"Like as a mighty grampus, when assailed and buffeted by roaring waves and brawling surges, still keeps on an undeviating course, rising above the boisterous billows, spouting and blowing as he emerges, so did the inflexible Peter pursue, unwavering, his determined career, and rise, contemptuous, above the clamors of the rabble."
-- Knickerbocker's History of New York by Washington Irving, 1809.


The term 'grampus' is rarely heard these days, and it was not a formal term even when it was in common usage. It could refer to many types of small whale, usually either an Orca or large dolphin1. These days it most often refers to Risso's dolphin, whose formal Latin name is Grampus griseus; Risso's dolphin is the only species of the genus Grampus.

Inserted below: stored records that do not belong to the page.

De Novo Triacylglycerol Biosynthesis TG(20:4(5Z,8Z,11Z,14Z)/18:1(9Z)/22:6(4Z,7Z,10Z,13Z,16Z,19Z)) (PW152697)

Organism: Bos taurus
Category: Metabolic
Propagated by homology from PW017014

Summary:
A triglyceride (TG, triacylglycerol, TAG, or triacylglyceride) is an ester derived from glycerol and three fatty acids. Triglycerides are the main constituents of body fat in humans and other animals, as well as vegetable fat. They are also present in the blood to enable the bidirectional transference of adipose fat and blood glucose from the liver, and are a major component of human skin oils. (Wikipedia) De novo biosynthesis of triglycerides is also known as the phosphatidic acid pathway, and it is mainly associated with the liver and adipose tissue. All membrane-localized enzymes are coloured dark green in the image. First, dihydroxyacetone phosphate (or glycerone phosphate) from glycolysis is used by the cytosolic enzyme glycerol-3-phosphate dehydrogenase [NAD(+)] to synthesize sn-glycerol 3-phosphate. Second, the mitochondrial outer membrane enzyme glycerol-3-phosphate acyltransferase esterifies an acyl-group to the sn-1 position of sn-glycerol 3-phosphate to form 1-acyl-sn-glycerol 3-phosphate (lysophosphatidic acid or LPA). The next three steps are localized to the endoplasmic reticulum membrane. The enzyme 1-acyl-sn-glycerol-3-phosphate acyltransferase converts LPA into phosphatidic acid (1,2-diacyl-sn-glycerol 3-phosphate) by esterifying an acyl-group to the sn-2 position of the glycerol backbone. Next, magnesium-dependent phosphatidate phosphatase catalyzes the conversion of phosphatidic acid into diacylglycerol. Last, the enzyme diacylglycerol O-acyltransferase synthesizes triacylglycerol from diacylglycerol and a fatty acyl-CoA.

Proteins:
Glycerol-3-phosphate dehydrogenase [NAD(+)], cytoplasmic (GPD1, Q5EA88)

Metabolites:
Arachidonyl-CoA; Coenzyme A; DG(20:4(5Z,8Z,11Z,14Z)/18:1(9Z)/0:0); Dihydroxyacetone phosphate; Docosahexaenoyl-CoA; Glycerol 3-phosphate; Hydrogen Ion; LysoPA(20:4(5Z,8Z,11Z,14Z)/0:0); NAD; NADH; Oleoyl-CoA; PA(20:4(5Z,8Z,11Z,14Z)/18:1(9Z)); Phosphate; TG(20:4(5Z,8Z,11Z,14Z)/18:1(9Z)/22:6(4Z,7Z,10Z,13Z,16Z,19Z))[iso6]; Water

Reactions among these elements:
1. Dihydroxyacetone phosphate + NADH => Glycerol 3-phosphate + NAD; catalysed by Glycerol-3-phosphate dehydrogenase [NAD(+)], cytoplasmic (GPD1)
2. Arachidonyl-CoA + Glycerol 3-phosphate => Coenzyme A + LysoPA(20:4(5Z,8Z,11Z,14Z)/0:0); catalysed by Glycerol-3-phosphate acyltransferase (GNPAT)
3. LysoPA(20:4(5Z,8Z,11Z,14Z)/0:0) + Oleoyl-CoA => Coenzyme A + PA(20:4(5Z,8Z,11Z,14Z)/18:1(9Z)); catalysed by 1-Acyl-sn-glycerol-3-phosphate acyltransferase
4. PA(20:4(5Z,8Z,11Z,14Z)/18:1(9Z)) + Water => DG(20:4(5Z,8Z,11Z,14Z)/18:1(9Z)/0:0) + Phosphate; catalysed by Phosphatidate phosphatase
5. DG(20:4(5Z,8Z,11Z,14Z)/18:1(9Z)/0:0) + Docosahexaenoyl-CoA => TG(20:4(5Z,8Z,11Z,14Z)/18:1(9Z)/22:6(4Z,7Z,10Z,13Z,16Z,19Z))[iso6] + Coenzyme A; catalysed by Diacylglycerol O-acyltransferase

In the 1500s on through the 1800s grampus was a general term, referring to a 'grand fish' (probably from the Latin grandis piscis), and generally to those members of the Delphinidae family that did not have a beak-like snout. As such, they were the fish that came to the surface to snort and splash and spout. It might also have included the Beaked Whales, which generally do have snouts but are also larger and have distinctive protruding tusks, disqualifying them as dolphins in the eyes of sailors. The grampus was not quite a sea monster, but it existed in the same general category.

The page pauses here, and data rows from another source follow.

C_comes_ATCC27758 (cumbof/muODE): methylerythritol phosphate pathway II
Organism: an organism or community that the file does not name
14 reactions and 7 genes.

- CTP + 2-C-methyl-D-erythritol4-phosphate <-> PPi + 4--cytidine5-diphospho-2-C-methyl-D-erythritol in the cytosol. CTP: 2-C-Methyl-D-erythritol 4-phosphate cytidylyltransferase (EC 2.7.7.60), encoded by NZ_DS499531_1_9. KEGG R05633; MetaNetX MNXR96807.
- ATP + 4--cytidine5-diphospho-2-C-methyl-D-erythritol -> H+ + ADP + 2-phospho-4--cytidine5-diphospho-2-C-methyl-D-erythritol in the cytosol. ATP:4-(Cytidine 5'-diphospho)-2-C-methyl-D-erythritol 2-phosphotransferase (EC 2.7.1.148), no gene assigned. KEGG R05634; MetaNetX MNXR96558.
- 2-phospho-4--cytidine5-diphospho-2-C-methyl-D-erythritol -> CMP + 2-C-methyl-D-erythritol2-4-cyclodiphosphate in the cytosol. 2-Phospho-4-(cytidine 5'-diphospho)-2-C-methyl-D-erythritol CMP-lyase (cyclizing) (EC 4.6.1.12), encoded by NZ_DS499531_1_9. KEGG R05637; MetaNetX MNXR101424.
- 2-C-methyl-D-erythritol2-4-cyclodiphosphate + Protein dithiol -> H2O + 1-Hydroxy-2-methyl-2-butenyl 4-diphosphate + Protein disulfide in the cytosol. (E)-4-hydroxy-3-methylbut-2-en-1-yl-diphosphate:protein-disulfide (EC 1.17.7.1), encoded by NZ_DS499541_1_83.
- H+ + NADPH + 1-Hydroxy-2-methyl-2-butenyl 4-diphosphate -> H2O + NADP + Isopentenyldiphosphate in the cytosol. isopentenyl-diphosphate:NAD(P)+ oxidoreductase (EC 1.17.7.4), encoded by NZ_DS499549_1_23.
- Isopentenyldiphosphate <-> DMAPP in the cytosol. Isopentenyl-diphosphate delta3-delta2-isomerase (EC 5.3.3.2), no gene assigned. KEGG R01123; MetaNetX MNXR100796.
- H2O + NAD + DMAPP -> H+ + NADH + 1-Hydroxy-2-methyl-2-butenyl 4-diphosphate in the cytosol. 1-hydroxy-2-methyl-2-(E)-butenyl 4-diphosphate reductase (dmpp) (EC 1.17.7.4), encoded by NZ_DS499549_1_23.
- H+ + NADPH + 1-Hydroxy-2-methyl-2-butenyl 4-diphosphate -> H2O + NADP + DMAPP in the cytosol. dimethyallyl diphosphate:NADP+ oxidoreductase (EC 1.17.7.4), encoded by NZ_DS499549_1_23.
- H+ + NADH + 1-Hydroxy-2-methyl-2-butenyl 4-diphosphate -> H2O + NAD + Isopentenyldiphosphate in the cytosol. isopentenyl-diphosphate:NAD+ oxidoreductase (EC 1.17.7.4), encoded by NZ_DS499549_1_23.
- 2 H+ + 2-C-methyl-D-erythritol2-4-cyclodiphosphate + 2 Reducedferredoxin -> H2O + 1-Hydroxy-2-methyl-2-butenyl 4-diphosphate + 2 Oxidizedferredoxin in the cytosol. (E)-4-hydroxy-3-methylbut-2-enyl-diphosphate synthase (EC 1.17.7.3), encoded by NZ_DS499541_1_83.
- Pyruvate + H+ + Glyceraldehyde3-phosphate -> CO2 + 1-deoxy-D-xylulose5-phosphate in the cytosol. 1-Deoxy-D-xylulose-5-phosphate pyruvate-lyase (carboxylating) (EC 2.2.1.7), encoded by NZ_DS499516_1_113 or NZ_DS499551_1_83. KEGG R05636; MetaNetX MNXR97831.
- NADP + 2-C-methyl-D-erythritol4-phosphate <-> H+ + NADPH + 1-deoxy-D-xylulose5-phosphate in the cytosol. 1-Deoxy-D-xylulose-5-phosphate isomeroreductase (EC 1.1.1.267), encoded by NZ_DS499541_1_85. KEGG R05688; MetaNetX MNXR97830.
- Acetyl-CoA + dTDP-4-amino-4,6-dideoxy-D-galactose -> H+ + CoA + dTDP-4-acetamido-4,6-dideoxy-D-galactose in the cytosol. dTDP-4-amino-4,6-dideoxy-D-glucose acetyltransferase (EC 4.6.1.12), encoded by NZ_DS499531_1_9 or NZ_DS499546_1_40. KEGG R10142; MetaNetX MNXR104757.
- Isopentenyl phosphate <-> DMAP in the cytosol. Isopentenyl phosphate isomerase (EC 5.3.3.2), no gene assigned.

The splashing and spouting were very much a part of the grampus image, so much so that sailors might call a person given to puffing and blowing a grampus2, and the the phrase 'to blow the grampus' meant to pour water over a sleeping or drunken sailor in order to rouse him.



Footnotes:

1. specifically, any large member of the Delphinidae family; the sailors recognized 'regular' dolphins as a familiar species.

2. Hence the usage in The Pickwick Papers by Charles Dickens, when Mr. Weller calls the houseboy as grampus because of his noisy huffings and puffings when eating.